→ **What you need to do**
From the line that contains "- LIPG (lipase G, endothelial type)" through the line that contains "- MTTP (microsomal", output every line of the listing below exactly and leave out all the rest.

→ **Material provided**

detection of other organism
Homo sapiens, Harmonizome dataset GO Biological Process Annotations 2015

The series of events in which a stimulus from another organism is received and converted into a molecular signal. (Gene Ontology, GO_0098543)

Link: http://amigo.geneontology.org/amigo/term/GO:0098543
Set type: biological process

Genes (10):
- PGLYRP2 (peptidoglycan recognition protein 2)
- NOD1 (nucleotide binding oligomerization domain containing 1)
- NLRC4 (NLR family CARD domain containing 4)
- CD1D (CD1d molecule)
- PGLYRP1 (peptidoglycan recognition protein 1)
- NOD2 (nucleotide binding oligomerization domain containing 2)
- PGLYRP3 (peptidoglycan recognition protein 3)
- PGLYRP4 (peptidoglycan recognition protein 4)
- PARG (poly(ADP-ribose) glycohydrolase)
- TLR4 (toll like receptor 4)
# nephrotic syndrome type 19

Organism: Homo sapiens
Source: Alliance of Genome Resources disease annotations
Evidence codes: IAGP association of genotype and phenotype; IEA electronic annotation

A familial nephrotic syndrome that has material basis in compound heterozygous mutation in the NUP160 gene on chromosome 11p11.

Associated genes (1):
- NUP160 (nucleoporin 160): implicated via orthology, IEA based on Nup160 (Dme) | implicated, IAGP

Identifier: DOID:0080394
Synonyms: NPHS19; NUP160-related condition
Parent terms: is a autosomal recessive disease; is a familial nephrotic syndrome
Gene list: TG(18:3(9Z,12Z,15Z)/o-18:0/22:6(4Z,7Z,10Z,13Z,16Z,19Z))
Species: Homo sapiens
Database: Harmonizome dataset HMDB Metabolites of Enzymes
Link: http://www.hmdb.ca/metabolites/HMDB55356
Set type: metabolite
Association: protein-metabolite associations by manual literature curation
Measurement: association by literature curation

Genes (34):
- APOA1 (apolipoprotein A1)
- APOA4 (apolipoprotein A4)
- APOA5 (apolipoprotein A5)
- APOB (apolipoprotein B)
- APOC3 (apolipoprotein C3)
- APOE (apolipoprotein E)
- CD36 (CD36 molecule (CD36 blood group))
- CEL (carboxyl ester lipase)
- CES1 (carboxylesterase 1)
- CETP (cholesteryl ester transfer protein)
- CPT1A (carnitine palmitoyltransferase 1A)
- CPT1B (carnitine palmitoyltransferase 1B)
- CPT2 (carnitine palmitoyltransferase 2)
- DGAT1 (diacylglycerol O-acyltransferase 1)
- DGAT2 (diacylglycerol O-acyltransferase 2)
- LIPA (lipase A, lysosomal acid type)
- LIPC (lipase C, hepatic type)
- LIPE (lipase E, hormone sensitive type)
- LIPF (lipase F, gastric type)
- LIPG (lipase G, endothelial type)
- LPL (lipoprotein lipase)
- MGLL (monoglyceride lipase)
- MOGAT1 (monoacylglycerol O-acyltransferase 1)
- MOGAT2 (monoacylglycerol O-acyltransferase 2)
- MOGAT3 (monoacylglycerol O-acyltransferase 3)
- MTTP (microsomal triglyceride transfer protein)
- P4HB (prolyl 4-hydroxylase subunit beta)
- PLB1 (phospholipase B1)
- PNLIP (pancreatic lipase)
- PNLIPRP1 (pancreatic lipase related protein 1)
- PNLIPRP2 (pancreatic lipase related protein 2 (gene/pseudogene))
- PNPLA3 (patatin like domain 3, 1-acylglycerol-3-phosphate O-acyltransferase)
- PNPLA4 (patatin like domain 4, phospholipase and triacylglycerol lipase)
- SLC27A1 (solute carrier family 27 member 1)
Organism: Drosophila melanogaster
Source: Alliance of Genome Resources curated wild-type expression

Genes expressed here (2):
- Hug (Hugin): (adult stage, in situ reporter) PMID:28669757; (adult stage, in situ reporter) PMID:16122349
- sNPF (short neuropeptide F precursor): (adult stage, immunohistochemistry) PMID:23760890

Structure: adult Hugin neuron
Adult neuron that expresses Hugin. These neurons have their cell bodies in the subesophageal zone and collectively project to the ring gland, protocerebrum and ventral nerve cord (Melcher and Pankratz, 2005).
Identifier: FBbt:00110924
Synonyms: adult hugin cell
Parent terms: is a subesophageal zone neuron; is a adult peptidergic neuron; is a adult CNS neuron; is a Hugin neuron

→ **Response box**
- LIPG (lipase G, endothelial type)
- LPL (lipoprotein lipase)
- MGLL (monoglyceride lipase)
- MOGAT1 (monoacylglycerol O-acyltransferase 1)
- MOGAT2 (monoacylglycerol O-acyltransferase 2)
- MOGAT3 (monoacylglycerol O-acyltransferase 3)
- MTTP (microsomal triglyceride transfer protein)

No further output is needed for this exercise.